Aside from assessing and reinforcing adherence to cART at every visit, nurses should assess a person's socioeconomic status to identify barriers that may prevent them from consistently adhering to cART. Patients who encounter problems with health care access should be referred to social workers or case managers who can link them to Ryan White-sfunded programs and facilities, which are available throughout the country (see https://findhivcare.hrsa.gov).
These facilities provide primary and specialty care to PLWH. Patients who experience difficulty procuring cART because of high copayments should be helped in applying for financial assistance programs offered by pharmaceutical companies; typically, this assistance is provided by RN case managers, but sometimes social workers, program managers, or other patient care staff members may provide it.
Addressing mental health problems is also crucial because this has been found to influence cART adherence. Nurses are invaluable in detecting mental health needs and should therefore actively assist the health care team in identifying personalized interventions for patients. Aside from its negative effect on cART adherence, mental instability can result from Kaposi sarcoma itself. Debility, pain, and disfigurement can cause depression and isolation. Hence, the patient's response to the disease should be assessed periodically. Pharmacological management of depression or referral to counseling or to a mental health provider or both may be necessary.

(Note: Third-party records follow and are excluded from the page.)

- Fumarate + AICAR ⇌ SAICAR in the cytosol. 1-(5'-Phosphoribosyl)-5-amino-4-(N-succinocarboxamide)-imidazole (EC 4.3.2.2), encoded by (purB) or (PA3516) or (PA3517). PROTEIN_ASSOCIATION: PurB or PA3516 or PA3517
PROTEIN_CLASS: 4.3.2.2
SOURCE: iMO1056|Opt208964
DGR: 7.34
DGR_ERROR: 0.93
KEGG: R04559
METACYC: null
BIGG: ADE13_1|ADSL2|ADSL2r
IMO1056: ADSL2r
KEGG_PATHWAY: Purine metabolism
METACYC_PATHWAY: null
MODELSEED_PATHWAY: Scenario:De Novo Purine Biosynthesis/AIR to IMP;Scenario:De Novo Purine Biosynthesis/Ribose5P to PRPP;Scenario:De Novo Purine Biosynthesis/AICAR to IMP;Scenario:De Novo Purine Biosynthesis/PRPP to AIR
REFERENCES: null
- ATP + L-Aspartate + 5'-Phosphoribosyl-4-carboxy-5-aminoimidazole ⇌ ADP + Phosphate + 2 H+ + SAICAR in the cytosol. 1-(5-Phosphoribosyl)-5-amino-4-carboxyimidazole:L-aspartate ligase (EC 6.3.2.6), encoded by purC. PROTEIN_ASSOCIATION: PurC
PROTEIN_CLASS: 6.3.2.6
SOURCE: iMO1056|Opt208964
DGR: -16.08
DGR_ERROR: 1.46
KEGG: R04591
METACYC: null
BIGG: ADE1|PRASCS
IMO1056: PRASCS
KEGG_PATHWAY: Purine metabolism
METACYC_PATHWAY: null
MODELSEED_PATHWAY: Scenario:De Novo Purine Biosynthesis/AIR to IMP;Scenario:De Novo Purine Biosynthesis/Ribose5P to PRPP;Scenario:De Novo Purine Biosynthesis/AICAR to IMP;Scenario:De Novo Purine Biosynthesis/PRPP to AIR
REFERENCES: null
- ATP + Formate + GAR → ADP + Phosphate + H+ + N-Formyl-GAR in the cytosol. glycinamide ribonucleotide transformylase (EC 2.1.2.-), encoded by purT. PROTEIN_ASSOCIATION: PurT
PROTEIN_CLASS: 2.1.2.-
SOURCE: iMO1056|Opt208964
DGR: -7.55
DGR_ERROR: 0.98
KEGG: R06974
METACYC: GARTRANSFORMYL2-RXN.c
BIGG: GART
IMO1056: GART
KEGG_PATHWAY: null
METACYC_PATHWAY: AIR-Biosynthesis|Biosynthesis|DENOVOPURINE2-PWY|Nucleotide-Biosynthesis|PRPP-PWY|PUR-NUC-SYN|PWY-6122|PWY-6277|Purine-Nucleotide-De-Novo-Biosynthesis
MODELSEED_PATHWAY: Scenario:De Novo Purine Biosynthesis/AIR to IMP;Scenario:De Novo Purine Biosynthesis/Ribose5P to PRPP;Scenario:De Novo Purine Biosynthesis/AICAR to IMP;Scenario:De Novo Purine Biosynthesis/PRPP to AIR
REFERENCES: null
- H2O + ATP + L-Glutamine + N-Formyl-GAR → ADP + Phosphate + L-Glutamate + H+ + 5'-Phosphoribosylformylglycinamidine in the cytosol. 5'-Phosphoribosylformylglycinamide:L-glutamine amido-ligase (EC 6.3.5.3), encoded by purL. PROTEIN_ASSOCIATION: PurL
PROTEIN_CLASS: 6.3.5.3
SOURCE: iMO1056|Opt208964
DGR: -13.46
DGR_ERROR: 1.78
KEGG: R04463
METACYC: FGAMSYN-RXN.c
BIGG: ADE6|PRFGS
IMO1056: PRFGS
KEGG_PATHWAY: Purine metabolism
METACYC_PATHWAY: AIR-Biosynthesis|Biosynthesis|DENOVOPURINE2-PWY|Nucleotide-Biosynthesis|PRPP-PWY|PUR-NUC-SYN|PWY-6121|PWY-6122|PWY-6277|PWY-841|Purine-Nucleotide-De-Novo-Biosynthesis
MODELSEED_PATHWAY: Scenario:De Novo Purine Biosynthesis/AIR to IMP;Scenario:De Novo Purine Biosynthesis/Ribose5P to PRPP;Scenario:De Novo Purine Biosynthesis/AICAR to IMP;Scenario:De Novo Purine Biosynthesis/PRPP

Nurses caring for PLWH in both ambulatory and acute care settings play an integral part in maintaining pharmacological safety. Medication reconciliation should be done accurately because there may be multiple drug-drug interactions between chemotherapy and biotherapy drugs, antimicrobials, cARTs, medications for chronic conditions, and over-the-counter products. Collaboration with an infectious disease or oncology pharmacist or both is recommended.
For patient safety, and so patients may be counseled appropriately, it's also important to be aware that certain medications may be contraindicated in patients with Kaposi sarcoma, as they may make the condition worse. For example, topical steroids, widely prescribed for rashes and available over the counter, may worsen Kaposi sarcoma because of their immunosuppressive effect. Another common practice that may harm patients who have Kaposi sarcoma is recommending intranasal steroids when they report nasal or sinus congestion, because incident upper airway Kaposi sarcoma and worsening of existing Kaposi sarcoma have been reported with long-term intranasal steroid use.62 Patients should be carefully assessed and the risk should be discussed with them if this treatment is deemed necessary.

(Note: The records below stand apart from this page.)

Protein biosynthesis | => Protein biosynthesis | cytosol | - | QZ03_RS00160 and unknown gene and QZ03_RS01205 and QZ03_RS01245 and QZ03_RS01115 and QZ03_RS01140 and QZ03_RS07700 and QZ03_RS07085 and QZ03_RS01875 and QZ03_RS01465 and QZ03_RS01170 and QZ03_RS01235 and QZ03_RS05410 and QZ03_RS01155 and QZ03_RS08705 and QZ03_RS08800 and QZ03_RS05740 and QZ03_RS05730 and QZ03_RS01150 and QZ03_RS01195 and QZ03_RS03045 and (QZ03_RS01180 or QZ03_RS07490) and QZ03_RS07275 and QZ03_RS01125 and QZ03_RS00080 and QZ03_RS01165 and QZ03_RS01135 and QZ03_RS02680 and QZ03_RS02710 and QZ03_RS08710 and QZ03_RS01880 and QZ03_RS01130 and QZ03_RS02425 and QZ03_RS01820 and QZ03_RS01190 and QZ03_RS00565 and QZ03_RS08680 and QZ03_RS08785 and QZ03_RS03525 and QZ03_RS08460 and QZ03_RS06595 and QZ03_RS08945 and QZ03_RS01200 and QZ03_RS04080 and QZ03_RS05800 and (QZ03_RS09340 or QZ03_RS08715 or QZ03_RS08490) and QZ03_RS06020 and QZ03_RS02200 and QZ03_RS01615 and QZ03_RS05805 and QZ03_RS01390 and QZ03_RS03235 and QZ03_RS01210 and QZ03_RS07885 and QZ03_RS03820 and QZ03_RS01120 and QZ03_RS01110 and QZ03_RS01145 and QZ03_RS09080 and QZ03_RS00150 and QZ03_RS06435 and QZ03_RS02635 and QZ03_RS01175 and QZ03_RS01845 and QZ03_RS03830 and QZ03_RS08700 and QZ03_RS05680 and QZ03_RS01160 and QZ03_RS05405 and QZ03_RS07285 and QZ03_RS07575 and QZ03_RS07090 and QZ03_RS00380 and QZ03_RS07095 and QZ03_RS01185 and QZ03_RS01230 and QZ03_RS07570 | -
RNA transcription | => RNA transcription | cytosol | - | QZ03_RS01240 and unknown gene and QZ03_RS00675 and QZ03_RS06005 and QZ03_RS01625 and QZ03_RS00835 and QZ03_RS01630 and QZ03_RS03090 and unknown gene and QZ03_RS03105 and QZ03_RS05595 and QZ03_RS05660 and QZ03_RS03085 | -
Boundary reactions, cytosol, leaves the system: 5-deoxyribose; 5-Methylthio-D-ribose; Hydroquinone; Sodium; Biotin; 5-Deoxyadenosine; L-homocysteine; teichuronic acid (GlcA + GalNac, 45 repeating unit).
Boundary reactions, cytosol, both ways: 4,5-dihydroxy-2,3-pentanedione; Produced biomass; Peptidoglycan polymer (n-1 subunits); Sulfur.
Boundary reactions, extracellular space, both ways: 1-hydroxy S-ibuprofen; 1-hydroxy S-ibuprofen-glucuronide; 1-OH-midazolam-glucuronide; 1-OH-midazolam; meso-2,6-Diaminoheptanedioate; 2-hydroxy-atorvastatin-acid / ortho-hydroxy-atorvastatin acid; 2-hydroxy-atorvastatin-acyl-glucuronide; 2-hydroxy-atorvastatin-lactone / ortho-hydroxy-atorvastatin lactone; 2-hydroxy-atorvastatin-lactone-glucuronide; 2-hydroxy-S-ibuprofen; 2-hydroxy S-ibuprofen-glucuronide; 2-Hydroxycarbamazepine; 2-Hydroxy Carbamazepine Glucuronide; 2-Hydroxymetronidazole; 2-Hydroxymetronidazole Glucuronide; 3-hydroxy S-ibuprofen; 3-hydroxy S-ibuprofen-glucuronide; 3-methoxy-acetaminophen; 3-Hydroxycarbamazepine; 3-Hydroxy Carbamazepine Glucuronide; 3-Hydroxydesloratadine; 3-Hydroxydesloratadine Glucuronide; 3-Hydroxy N-Desethylamiodarone (3-Hydroxy_MDEA) (M8); 3-Hydroxy N-Desethylamiodarone Glucuronide (3-Hydroxy_MDEA_Glc) (M15); 3-Hydroxymorphinan; 3-Hydroxymorphinan O-Glucuronide; 4-Amino-5-hydroxymethyl-2-methylpyrimidine; 4-Dehydroxytempol; 4-Dehydroxytempol 1-O-Glucuronide; 4-OH-midazolam-glucuronide; 4-Hydroxydiclofenac; 4-Hydroxydiclofenac Glucuronide; 4-Hydroxybenzyl Ketoprofen; 4-Hydroxybenzyl Ketoprofen Glucuronide; 4-Hydroxy Levamisole (M1); 4-Hydroxy Levamisole Glucuronide; 4-Hydroxymethamphetamine; 4-Hydroxymethamphetamine Glucuronide; 4-Hydroxypropanolol; 4-Hydroxypropranolol Glucuronide; 4-Hydroxytriazolam; 4-Hydroxy Triazolam Glucuronide; 4-Hydroxyvoriconazole; 4-Hydroxyvoriconazole Glucuronide; 4-OH-midazolam; 5-Hydroxy-Sulfapyridine; 5-Hydroxy-Sulfapyridine-O-Glucuronide; 5-hydroxy-fluvastatin; 5-hydroxy-fluvastatin-glucuronide; 6-beta-OH-gliclazide; 6-beta-OH-gliclazide-glucuronide; 6-hydroxy-fluvastatin; 6-hydroxy-fluvastatin-glucuronide; 7-Aminoclonazepam; 7-beta-OH-gliclazide; 7-beta-OH-gliclazide-glucuronide; 7-hydroxy-Efavirenz; 7-hydroxy-Efavirenz Glucuronide; 8,14-Dihydroxyefavirenz; 8,14-Dihydroxyefavirenz Glucuronide; 8-hydroxy-Efavirenz; 8-hydroxy-Efavirenz Glucuronide; N-Hydroxylated Phenacetin; N-Hydroxylated Phenacetin Glucuronide; R-6-Hydroxywarfarin; R-6-Hydroxywarfarin Glucuronate; R-7-Hydroxywarfarin; R-7-Hydroxy Warfarin Glucuronate; R-8-Hydroxywarfarin; R-8-Hydroxywarfarin Glucuronate; S-4-Hydroxywarfarin; S-4-Hydroxywarfarin Glucuronate; S-6-Hydroxywarfarin; S-6-Hydroxywarfarin Glucuronate; Acetate; Acetyl 4-Aminobenzoylglycine; Acetyl 4-Aminobenzoylglycine Glucuronide; Acetaldehyde; N-acetyl-D-glucosamine; acetaminophen/ paracetamol; Acetaminophen Glucuronide; Acetaminophen glucuronide; N-acetylneuraminate; (R)-Acetoin; Adenine; Adenosylcobalamin; L-alanine; L-alanyl-L-aspartate; L-alanyl-L-glutamine; L-alanyl-L-glutamate; L-alanylglycine; L-alanyl-L-histidine; L-alanyl-L-leucine; L-alanyl-L-threonine; 4-Hydroxyalprazolam; 4-Hydroxyalprazolam Glucuronide; Alpha-Hydroxyalprazolam; Alpha-Hydroxyalprazolam Glucuronide; Desmethylalfentanil (AM14); Desmethylalfentanil Glucuronide (AM14 Glucuronide); AM1c (cyclosporine); AM1c-glucuronide (cyclosporine); N-(4-Hydroxyphenyl)Propanamide (AM5); N-(4-Hydroxyphenyl)Propanamide Glucuronide (AM5 Glucuronide); Desmethylnoralfentanil (AM6); Desmethylnoralfentanil Glucuronide (AM6 Glucuronide); Amiodarone; Carboxylamiodarone (M12); Carboxylamiodarone Glucuronide (M19); Amiodarone Glucuronide (M16); 4-Aminobenzoylglycine; 4-Aminobenzoylglycine Glucuronide; Oxidation Product Of M3 M6; Amantadine M6 Glucuronide; 7-Amino Nitrozepam; L-arabinose; Arbutin; L-arginine; Arsenobetaine; L-asparagine; L-aspartate; atorvastatin-acid; atorvastatin-acyl-glucuronide / G2; atorvastatin-ether-glucuronide -G1; atorvastatin-lactone; atorvastatin-lactone-ether-glucuronide / G3; (Bis-(P-Hydroxyphenyl)-Pyridyl-2-Methane; Bis-(P-Hydroxy-Phenyl)-Pyridyl-2-Methane Glucuronide; BILR 355; BILR M10; BILR M12; BILR M14; BILR M15; BILR M16; BILR M7; Bosentan; Bosentan Glucuronide; Biotin; benzoate; Benzoic Acid Glucuronide; calcium(2+); S-carboxy ibuprofen; S-carboxy ibuprofen glucuronide; Carbamazepine; Carbamazepine Glucuronide; Cadmium; CD6168; CD6168 Glucuronide; cellobiose; L-cysteinylglycine.
Boundary reactions, extracellular space, both ways: Chloramphenicol; Chloramphenicol 3-Glucuronide; Choline; Choline sulfate; Citrate; Chloride; Celecoxib; Carboxycelecoxib; Carboxycelecoxib Glucuronide; Celecoxib Glucuronide; Clopidogrel Carboxylic Acid; Clopidogrel Acyl-Beta-D-Glucuronide; Carbon dioxide; Co2+; L-Carnitine; cerivastatin-M1; cerivastatin-M23; crotonobetaine; Cu2+; cerivastatin-M1-glucuronide; cerivastatin-M23-glucuronide; L-cysteine; Clonazepam; Deaminated Amiodarone (M5); Deaminated Amiodarone Glucuronide (M14); Diclofenac; Diclofenac Acyl Glucuronide; Di-N-Desethylamiodarone (DDEA); Di-N-Desethylamiodarone Glucuronide Conjugate (DDEA_Glc); Desmethylastemizole; Desmethylastemozole Glucuronide; Gemcitabine; 2,2-Difluorodeoxyuridine; Diacetyl; Digoxin; Digoxin 16-Glucuronide; Deleobuvir; Deleobuvir Glucuronide; 5-O-Desmethyl Donepezil; 6-O-Desmethyldonepezil; Donepezil Metabolite M11; Donepezil Metabolite M12; Donepezil Metabolite M13; Donepezil Metabolite M14; Donepezil Metabolite M9; Etravarine Dihydroxylated (M4, M5, M6); Etravarine Dihydroxylated Glucuronide; Dihydroxyvoriconazole; Dihydroxyvoriconazole Glucuronide; 2-deoxy-D-ribose; Dextrorphan; Dextrorphan O-Glucuronide; Efavirenz; Efavirenz Glucuronide; Eltrombopag; Eltrombopag Glucuronide (M2); Eltrombopag M3 (Glucuronide Conjugate); Eltrombopag M4 (Glucuronide Conjugate); Estradiol c; 17beta-estradiol 3-glucosiduronic acid; Estriol c; 16-Glucuronide-estriol; Estrone cytosol; estrone 3-glucosiduronic acid; Ethanol; Ezetimibe; Ezetimibe Glucuronide; Fe2+; Fe3+; Ferrichrome; Folate; Formate; D-Fructose; fluvastatin; fluvstatin-glucuronide; des-isopropyl-dihydro-fluvastatin-tetranor; des-isopropyl-dihydro-fluvastatin-tetranor-glucuronide; D-Galactose; galactitol; D-Glucosamine; gamma-butyrobetaine; glycolaldehyde; glucuronide-conjugate of 3-methoxy-acetaminophen; D-glucose; D-glucuronate; L-glutamine; Galantamine; Galantamine Glucuronide; L-glutamate; Glycine; Glycyl-L-asparagine; Glycyl-L-aspartate; glycine betaine; Glycerol; Gly-Cys; Glycyl-L-glutamine; Glycyl-L-glutamate; Glycylleucine; Glycyl-L-methionine; Glycylphenylalanine; Glycylproline; Glycyl-L-tyrosine; Gemfibrozil; Gemfibrozil 1-O-Beta-Glucuronide; Gemfibrozil M1 (4-Ring Hydroxylated Metabolite); Gemfibrozil M2 (Benzyl Alcohol Metabolite); Gemfibrozil M3 (Benzoic Acid Metabolite); M3 Glucuronide; M2 Glucuronide; M1 Glucuronide; glucuronide-thiomethyl-acetaminophen conjugate; proton; Water; Hydrogen sulfide; L-histidine; Hesperetin; Hesperetin 3,7-Diglucuronide; Hesperetin 3-O-Glucuronide (Aglycone Of Hesperidin); Hesperetin 3-O-Sulfate; Hesperetin 3-O-Glucuronide 7-Sulfate; Hesperetin 7-O-Glucuronide (Aglycone Of Hesperidin); Hesperetin 7-O-Sulfate; Hesperetin 7-O-Glucuronide 3-Sulfate; ibuprofen-S; ibuprofen acyl glucuronide; L-isoleucine; Indomethacin; Indomethacin Glucuronide; Indinavir; Indanyl Glucuronide M1; Isosorbide 5-Mononitrate; Isosorbide 5-Mononitrate 2-Beta-D-Glucuronide; potassium; Ketoprofen (2-(3-Benzoylphenyl)Propionic Acid); Ketoprofen Glucuronide; D-lactate; L-lactate; L-leucine; Losartan-E3174/ losartan-M6; Losartan; Losartan-N1-glucuronide; Losartan-M4 (glucuronide derivative); Losartan-N2-glucuronide / Losartan-M7; L-lysine; Maltose; Maltohexaose; maltotriose; D-Mannose; Midazolam; Midazolam Glucuronide.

Because Kaposi sarcoma can be debilitating, nurses should advocate for referral to physical or occupational therapy or both to assist with management of pain and mobility, as well as lymphedema. Lymphedema specialists, though not available everywhere, are helpful in teaching patients exercises and providing custom compression garments to alleviate limb swelling.

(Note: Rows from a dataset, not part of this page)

1918507.0 (lanl/friendlyNets): Thiamine metabolism
Organism: Candidatus Phosphitivorax anaerolimi
10 reactions and 5 genes.
The model file names no subsystems; reactions are grouped by the subsystem or pathway that their identifiers have in BiGG, VMH, KEGG or MetaCyc.

1. 1-Deoxy-D-xylulose-5-phosphate pyruvate-lyase (carboxylating), EC 2.2.1.7
   Pyruvate + H+ + Glyceraldehyde3-phosphate → CO2 + 1-deoxy-D-xylulose5-phosphate  (cytosol)
   Genes: MDA3786705.1

2. 2-methyl-4-amino-5-hydroxymethylpyrimidine-diphosphate:4-methyl-5-(2-phosphoethyl)-thiazole 2-methyl-4-aminopyridine-5-methenyltransferase, EC 2.5.1.3
   4-Methyl-5--2-phosphoethyl-thiazole + 4-Amino-2-methyl-5-diphosphomethylpyrimidine → Thiamine phosphate + PPi  (cytosol)
   Genes: MDA3786504.1

3. ATP:thiamin-phosphate phosphotransferase, EC 2.7.4.16
   ATP + H+ + Thiamine phosphate → ADP + TPP  (cytosol)
   Genes: MDA3785947.1

4. thiamin monophosphate phosphohydrolase, EC 3.1.3.-, 3.1.3.100, 3.1.3.2
   H2O + Thiamine phosphate → Thiamin + Phosphate  (cytosol)

5. Thiamin hydrolase, EC 3.5.99.2
   H2O + Thiamin → H+ + Toxopyrimidine + 4-Methyl-5--2-hydroxyethyl-thiazole  (cytosol)

6. ATP:4-amino-5-hydroxymethyl-2-methylpyrimidine 5-phosphotransferase, EC 2.7.1.49
   Toxopyrimidine + ATP → 4-Amino-5-phosphomethyl-2-methylpyrimidine + ADP + H+  (cytosol)
   Genes: MDA3785884.1

7. ATP:4-amino-2-methyl-5-phosphomethylpyrimidine phosphotransferase, EC 2.7.4.7
   ATP + H+ + 4-Amino-5-phosphomethyl-2-methylpyrimidine → ADP + 4-Amino-2-methyl-5-diphosphomethylpyrimidine  (cytosol)
   Genes: MDA3785884.1

8. thiamine-phosphate diphosphorylase, EC 2.5.1.3
   2-(2-Carboxy-4-methylthiazol-5-yl)ethyl phosphate + 2 H+ + 4-Amino-2-methyl-5-diphosphomethylpyrimidine → CO2 + PPi + Thiamine phosphate  (cytosol)
   Genes: MDA3786504.1

9. rxn02485
   Toxopyrimidine → AIR  (cytosol)

10. ATP:4-methyl-5-(2-hydroxyethyl)-thiazole 2-phosphotransferase, EC 2.7.1.50
   4-Methyl-5--2-hydroxyethyl-thiazole + ATP → ADP + H+ + 4-Methyl-5--2-phosphoethyl-thiazole  (cytosol)
   Genes: MDA3786176.1

Genes: MDA3786504.1, MDA3785884.1, MDA3786705.1, MDA3786176.1, MDA3785947.1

Although helpful, mastery of HIV and oncology concepts is not required in the nursing care of patients with epidemic Kaposi sarcoma. More importantly, considerable compassion is warranted as individuals with epidemic Kaposi sarcoma are often from disadvantaged backgrounds or have suffered discrimination because of their condition. Nurses can best help in improving the care outcomes of this population by advocating for patients and providing them with support to help them adhere to interventions.
Overall, it is important for nurses to realize that Kaposi sarcoma still exists in the cART era. Patient-centered care from a multidisciplinary team is imperative to meet the needs of patients with epidemic Kaposi sarcoma. Nurses play a crucial role in addressing the persistent needs and issues, including health disparities and stigma, that affect this population even in the modern age of HIV care.